# mitochondrion (GO:0005739)

Organism: Drosophila melanogaster
Source: FlyEnrichr library GO Cellular Component 2018
Set type: genes annotated to a Gene Ontology cellular component

Genes (464):
CG10814, Nmdmc, CG4860, Gdap1, Menl-1, ATPsynO, pr, fh, Ssadh, CG6345, Lrpprc2, Las, pdgy, mfrn, CG4679, Dhfr, mEFTu1, CG8298, mRpS9, bsf, Coa8, ArgRS-m, CG15035, bor, nmdyn-D6,
HtrA2, ATPsyndelta, Letm1, CG31007, CG11562, AGO3, Naxe, Coq4, Cyt-c-d, CysRS-m, Miro, TFAM, ATPsynbeta, mEFTs, ppl, CG5167, tud, PCB, CG13623, Oat, Trxr1, CG33791, Gtpx, CG4611, Acat1,
Cchl, CG15283, dib, ND-SGDH, ClpX, l(3)87Df, ATPsynF, ND-B15, Suv3, Clic, CG4592, ND-49, Miga, Nrd1, Pink1, CG8531, Ttc19, CG5321, CG8517, Adk3, ND-ACP, Sardh, pnut, GluRS-m, CG10340,
hid, Spg7, djl, Etf-QO, DNAlig3, zuc, mRpL22, CG3566, Mtpalpha, mRpL13, ValRS-m, Got2, P32, Hsc70-5, Idh, Dbct, Rfk, bcn92, LysRS, Hsp60A, Mthfs, Sirup, CG33346, Cyp12d1-d, Rim2,
rho-7, Ptpmeg, CG4610, CG14043, Chchd2, P5CS, dnk, L2HGDH, Prx6c, Tcs4, CG5569, larp, CG13018, Fdx1, Sid, dj, CG3819, mEFTu2, UQCR-C2, Opa1, Fum1, Coq6, Ccdc56, nmdyn-D7, ATPsynB,
CG17726, CG30022, mTTF, CG3999, clu, Hsp68, milt, ND-B14, Egm, Cox10, CG5757, Prx5, slmo, CG12479, Cyt-b5-r, Prx6a, ATPsyngamma, Fis1, Gasz, IleRS-m, CG17221, Gdh, whd, Men-b, sesB,
rpr, Etfb, GstZ1, mRpS18B, mIF3, PolrMT, GlyRS, Tom20, CG7024, arg, ND-42, Debcl, Phb2, CG7791, sea, CG34132, yip2, mRpL45, wal, mRpS26, Prx3, Mrm2, CG7920, CG17996, BckdhB,
TrpRS-m, retm, CG14062, prel, CG13771, CG17896, MetRS-m, AlaRS-m, CG6638, CG12895, Roe1, Hsc70-4, CG12896, Kaz1-ORFB, mil, CG12091, mRF1, Hsp60C, D2hgdh, Hsc20, Bcat, Mdh2, Gk1, fig, armi,
sad, bb8, Mitofilin, Porin2, CG1307, AspRS-m, Coq5, Hsp60D, ttm50, Sod2, Gs1, CG6415, CG2124, CG6839, mRpL18, CG17928, mtSSB, Nna1, Tom40, AlaRS, Mpc1, ND-24, CG14120, Aldh, CG1271,
ND-PDSW, Trm1, ND-75, CPT2, CG16935, ECSIT, PolG2, CG31373, mRpL27, LeuRS-m, TppII, spoon, Nubpl, SerRS-m, CG2059, Arc42, mRRF1, CG15390, CG8778, Menl-2, mRpL12, AsnRS-m, CLS, CG14118, mRpL55,
Men, ScpX, GstO2, P5CDh1, beg, Nipsnap, CG1635, CG1638, Tengl1, CG11267, mTerf3, grim, Jhe, Tengl2, CG15093, Pgam5, CG1774, CG14757, Hsp60B, CG3107, CG2604, mRpL37, CG3902, mRpS25, OSCP1,
CG33178, Shmt, Fmo-1, CG3719, Gabat, Rab32, cype, scu, CG18528, ND-13A, PNPase, tomboy40, Acadvl, CG32500, CIA30, CG12917, CG8993, COX6AL, FeCH, pkaap, CG6878, Coprox, CG3626, Tengl4, Alr,
Trap1, Acsf3, l(2)tid, PolG1, CG41128, Gcat, Phb1, Acat2, CG4598, ProRS-m, CG34454, CG42497, CG13601, AlkB, Dic3, sicily, COX4, blw, Cyt-c-p, park, aralar1, Prx6b, ttm2, CG31008, CG8745,
Dhod, CAHbeta, CG43999, CG13564, dare, Ogdh, Dic1, YME1L, ATPsynCF6, dap, CG31244, mRpS31, Scox, Idh3a, GstZ2, GatB, CG14130, Mtpbeta, vib, mldr, Coq8, mRpL33, Lipt1, CG7985, Whamy,
Hsc70-1, Mcad, CG6094, HIPP1, mTerf5, Tmlh, cn, COX8, Mpcp2, porin, CG12379, CG8520, ThrRS, mRpS23, ND-23, Slimp, Pdp, Gk2, Mer, COX7A, CG1640, Tango9, Nap1, CG9410, ifc,
Top3alpha, CG7387, CG12848, mtTFB2, ATPsynD, Dic2, Dcp-1, mRRF2, ttm3, mEFG1, CG4957, ClpP, Adk2, CG7848, MTPAP, Lon, CG13551, Tengl3, HisRS, Sprn, Nadk2, MCU, heix, Idh3g, CG17141,
COX5A, mge, CG14630, SdhA, CG31381, CG8206, AIF, PheRS-m, mtTFB1, mRpL9, CG31278, bonsai, Mdh1, kdn, MagR, Coq2, Shawn, EndoG, Fmo-2, ND-30, Cyt-c1, GLS, Sirt4, isoQC, CG4278,
slgA, mino, Taz, Hsc70-2, CG1907, Rae1, Afg3l2, TyrRS-m, CG3776, CG3021, rswl, shd, CG9547, PTPMT1, Tim17b, mIF2, CG7970, CG9577, Drp1, RFeSP, CG4594, 312, Ttc1, Trxr2, mAcon2,
CG10214, CG43998, mRpL36, Ide, mRpL14, Hibch, GatA, mtDNA-helicase, Dic4, T3dh, CG1750, mAcon1, Tim8, UQCR-C1
Organism: Xenopus tropicalis
Source: Gene Ontology annotations
Aspect: biological process
Evidence codes: IEA electronic annotation

Genes annotated directly (1):
- glb1l (galactosidase beta 1 like): acts upstream of or within, IEA

GO term: keratan sulfate proteoglycan catabolic process
The chemical reactions and pathways resulting in the breakdown of keratan sulfate proteoglycans, which consist of a core protein linked to a keratan sulfate glycosaminoglycan. The keratan sulfate chain is composed of the repeating disaccharide unit beta-(1,4)-N-acetyl-D-glucosamine-beta-(1,3)-galactose, both of which can be sulfated.
Identifier: GO:0042340
Synonyms: keratan sulfate breakdown; keratan sulfate catabolism; keratan sulfate degradation; keratan sulphate catabolic process; keratan sulphate catabolism
Parent terms: is a proteoglycan catabolic process; is a keratan sulfate proteoglycan metabolic process
Gene list: cancer overexpresed genes
Species: Homo sapiens
Database: Enrichr library Enrichr Users Contributed Lists 2020
Set type: gene lists contributed by users
Resource: https://maayanlab.cloud/Enrichr

Genes (28):
AKAP12, ALAS2, CA1, CACNB2, CHDH, COL9A2, COL9A3, FMOD, FRY, HBB, HBD, HSP90AB1, HSP90AB3P, ID3, IL17RB, KLF1, LEF1, LRRN1, MMP9, NINL, PDGFD, RASGRF1, SGPP1, SGPP2, SLC4A1,
TCF4, TEAD2, UGCG
positive regulation of skeletal muscle tissue growth
Mus musculus, Gene Ontology annotations

Any process that activates, maintains or increases the rate of skeletal muscle growth.

Identifier: GO:0048633
Synonyms: up regulation of skeletal muscle growth; up-regulation of skeletal muscle growth; upregulation of skeletal muscle growth
Parent terms: is a regulation of skeletal muscle tissue growth; is a positive regulation of developmental growth; is a positive regulation of skeletal muscle tissue development
Regulates: positively regulates skeletal muscle tissue growth
Aspect: biological process
Evidence codes: IMP mutant phenotype; ISO sequence orthology

Genes annotated directly (6):
- Adrb2 (adrenergic receptor, beta 2): involved in, ISO
- Dll1 (delta like canonical Notch ligand 1): involved in, IMP PMID:25220152
- Rps6kb1 (ribosomal protein S6 kinase B1): involved in, ISO
- Actn3 (actinin alpha 3): involved in, IMP PMID:18178581; IMP PMID:24234654
- Igf2 (insulin-like growth factor 2): involved in, IMP PMID:29440408
- Mtm1 (X-linked myotubular myopathy gene 1): acts upstream of or within, IMP (occurs in skeletal muscle tissue; positively regulates skeletal muscle tissue growth) PMID:23695157
hsa-miR-6752-3p, hsa-miR-548s, hsa-miR-152-3p, hsa-miR-6815-5p, hsa-miR-302c-3p, hsa-miR-2355-5p, hsa-miR-370-3p, hsa-miR-3667-3p, hsa-miR-4300, hsa-miR-519e-5p, hsa-miR-15b-3p, hsa-miR-1202, hsa-miR-320c, hsa-miR-5693, hsa-miR-940, hsa-miR-6506-5p, hsa-miR-580-5p, hsa-miR-3153, hsa-miR-186-5p, hsa-miR-340-3p, hsa-miR-4520-3p, hsa-miR-5197-5p, hsa-miR-6805-5p, hsa-miR-4758-5p, hsa-miR-320b,
hsa-miR-5193, hsa-miR-200a-5p, hsa-miR-424-5p, hsa-miR-548y, hsa-miR-7515, hsa-miR-8084, hsa-miR-29b-1-5p, hsa-miR-1225-3p, hsa-miR-501-5p, hsa-miR-548e-3p, hsa-miR-6780a-5p, hsa-miR-4728-5p, hsa-miR-4268, hsa-let-7f-2-3p, hsa-miR-6071, hsa-miR-676-5p, hsa-miR-6848-3p, hsa-miR-2682-5p, hsa-miR-4701-3p, hsa-miR-1246, hsa-miR-7157-3p, hsa-miR-4453, hsa-miR-4789-3p, hsa-miR-483-3p, hsa-miR-7150,
hsa-miR-3934-5p, hsa-miR-3156-5p, hsa-miR-122b-5p, hsa-miR-4658, hsa-miR-3926, hsa-miR-4290, hsa-miR-506-5p, hsa-miR-2110, hsa-miR-502-3p, hsa-miR-4448, hsa-miR-6733-3p, hsa-miR-622, hsa-miR-4720-3p, hsa-miR-4780, hsa-miR-525-3p, hsa-miR-1227-3p, hsa-miR-6780b-3p, hsa-miR-1285-5p, hsa-miR-6836-5p, hsa-miR-4450, hsa-miR-219b-3p, hsa-miR-4799-5p, hsa-miR-513c-3p, hsa-miR-3180-5p, hsa-miR-4689,
hsa-miR-4441, hsa-miR-6793-3p, hsa-miR-551b-5p, hsa-miR-5010-5p, hsa-miR-29a-3p, hsa-miR-3121-5p, hsa-miR-4418, hsa-miR-1262, hsa-let-7b-3p, hsa-miR-4260, hsa-miR-30e-5p, hsa-miR-376a-3p, hsa-miR-631, hsa-miR-449a, hsa-miR-5190, hsa-miR-6832-5p, hsa-miR-3191-5p, hsa-miR-4760-3p, hsa-miR-2113, hsa-miR-6769a-3p, hsa-miR-487a-5p, hsa-miR-8061, hsa-miR-10a-5p, hsa-miR-6505-5p, hsa-miR-3125,
hsa-miR-374c-5p, hsa-miR-5589-3p, hsa-miR-371a-3p, hsa-miR-3689b-3p, hsa-miR-3157-5p, hsa-miR-493-3p, hsa-miR-4531, hsa-miR-106b-3p, hsa-miR-3616-3p, hsa-miR-513c-5p, hsa-miR-578, hsa-miR-7114-3p, hsa-miR-143-3p, hsa-miR-4301, hsa-miR-525-5p, hsa-miR-4524a-3p, hsa-miR-214-5p, hsa-miR-4639-5p, hsa-miR-31-5p, hsa-miR-4633-3p, hsa-miR-6886-3p, hsa-miR-3529-3p, hsa-miR-3678-3p, hsa-miR-2682-3p, hsa-miR-548j-3p,
hsa-miR-526b-3p, hsa-miR-3611, hsa-miR-365b-3p, hsa-miR-6838-3p, hsa-miR-4782-5p, hsa-miR-129-2-3p, hsa-miR-205-3p, hsa-miR-3189-5p, hsa-miR-122-5p, hsa-miR-3155b, hsa-miR-7855-5p, hsa-miR-6887-5p, hsa-miR-1238-3p, hsa-miR-372-5p, hsa-miR-3923, hsa-miR-1910-5p, hsa-miR-3151-5p, hsa-miR-522-3p, hsa-miR-6764-5p, hsa-miR-181a-5p, hsa-miR-6808-5p, hsa-let-7e-5p, hsa-miR-548ae-3p, hsa-miR-6770-5p, hsa-miR-6086,
hsa-miR-1178-5p, hsa-miR-4713-5p, hsa-miR-4487, hsa-miR-423-3p, hsa-miR-3194-5p, hsa-miR-25-3p, hsa-miR-28-5p, hsa-miR-4434, hsa-miR-3133, hsa-miR-4738-3p, hsa-miR-1227-5p, hsa-miR-7-5p, hsa-miR-6822-3p, hsa-miR-1470, hsa-miR-1260b, hsa-miR-4681, hsa-miR-32-5p, hsa-miR-1537-5p, hsa-miR-187-5p, hsa-miR-6731-5p, hsa-miR-4764-5p, hsa-let-7d-5p, hsa-miR-1305, hsa-miR-520a-3p, hsa-miR-597-5p,
hsa-miR-485-3p, hsa-miR-378a-3p, hsa-miR-4478, hsa-miR-3672, hsa-miR-21-3p, hsa-miR-9-3p, hsa-miR-1343-5p, hsa-miR-30e-3p, hsa-miR-487b-3p, hsa-miR-4445-3p, hsa-miR-5701, hsa-miR-6728-3p, hsa-miR-3689a-5p, hsa-miR-548f-5p, hsa-miR-523-5p, hsa-miR-7153-5p, hsa-miR-8079, hsa-miR-556-5p, hsa-miR-7111-3p, hsa-miR-3681-5p, hsa-miR-6852-3p, hsa-miR-423-5p, hsa-miR-195-3p, hsa-miR-4804-3p, hsa-miR-605-5p,
hsa-miR-552-3p, hsa-miR-6872-3p, hsa-miR-6881-5p, hsa-miR-4430, hsa-miR-520c-5p, hsa-miR-6838-5p, hsa-miR-548v, hsa-miR-5003-5p, hsa-miR-548az-3p, hsa-miR-219a-5p, hsa-miR-3685, hsa-miR-6835-3p, hsa-miR-7154-5p, hsa-miR-6771-3p, hsa-miR-6748-5p, hsa-miR-6742-5p, hsa-miR-6870-5p, hsa-miR-136-3p, hsa-miR-8070, hsa-miR-6879-5p, hsa-miR-23a-3p, hsa-miR-581, hsa-miR-656-3p, hsa-miR-7113-5p, hsa-miR-4452,
hsa-miR-612, hsa-miR-122-3p, hsa-miR-3176, hsa-miR-548am-5p, hsa-miR-4709-3p, hsa-miR-29c-3p, hsa-miR-6855-3p, hsa-miR-892b, hsa-miR-3178, hsa-miR-374a-3p, hsa-miR-1-5p, hsa-miR-532-5p, hsa-miR-769-5p, hsa-miR-4280, hsa-miR-6756-3p, hsa-miR-6804-3p, hsa-miR-4671-5p, hsa-miR-3155a, hsa-miR-6745, hsa-miR-875-3p, hsa-miR-28-3p, hsa-miR-6775-3p, hsa-miR-1304-3p, hsa-miR-548f-3p, hsa-miR-590-5p,
hsa-miR-4295, hsa-miR-497-5p, hsa-miR-30c-1-3p, hsa-miR-6833-3p, hsa-miR-4685-5p, hsa-miR-511-5p, hsa-miR-1285-3p, hsa-miR-4688, hsa-miR-6795-5p, hsa-miR-4695-5p, hsa-miR-4426, hsa-miR-2276-5p, hsa-miR-3938, hsa-miR-33a-3p, hsa-miR-181c-5p, hsa-miR-652-3p, hsa-miR-758-5p, hsa-miR-22-3p, hsa-miR-4464, hsa-miR-6781-3p, hsa-miR-514b-5p, hsa-miR-410-3p, hsa-miR-4525, hsa-miR-331-3p, hsa-miR-154-3p,
# regulation of protein targeting to mitochondrion

Organism: Homo sapiens
Source: Harmonizome dataset GO Biological Process Annotations
Set type: biological process
Association: gene-biological process associations from curated gene annotations
Measurement: association by literature curation

Any process that modulates the frequency, rate or extent of protein targeting to mitochondrion. (Gene Ontology, GO_1903214)

Genes (8):
- ATP5IF1 (ATP synthase inhibitory factor subunit 1)
- HAX1 (HCLS1 associated protein X-1)
- LRRK2 (leucine rich repeat kinase 2)
- PARL (presenilin associated rhomboid like)
- PDCD5 (programmed cell death 5)
- PINK1 (PTEN induced kinase 1)
- PRKN (parkin RBR E3 ubiquitin protein ligase)
- SREBF1 (sterol regulatory element binding transcription factor 1)

Link: http://amigo.geneontology.org/amigo/term/GO:1903214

● ● ● ● ● ● ●

#### [About this task]
An exact copy of the lines from the one containing "Association: gene-biological process" through the last line of the material, both included, is to be printed, and nothing else.

#### [The answer]
Association: gene-biological process associations from curated gene annotations
Measurement: association by literature curation

Any process that modulates the frequency, rate or extent of protein targeting to mitochondrion. (Gene Ontology, GO_1903214)

Genes (8):
- ATP5IF1 (ATP synthase inhibitory factor subunit 1)
- HAX1 (HCLS1 associated protein X-1)
- LRRK2 (leucine rich repeat kinase 2)
- PARL (presenilin associated rhomboid like)
- PDCD5 (programmed cell death 5)
- PINK1 (PTEN induced kinase 1)
- PRKN (parkin RBR E3 ubiquitin protein ligase)
- SREBF1 (sterol regulatory element binding transcription factor 1)

Link: http://amigo.geneontology.org/amigo/term/GO:1903214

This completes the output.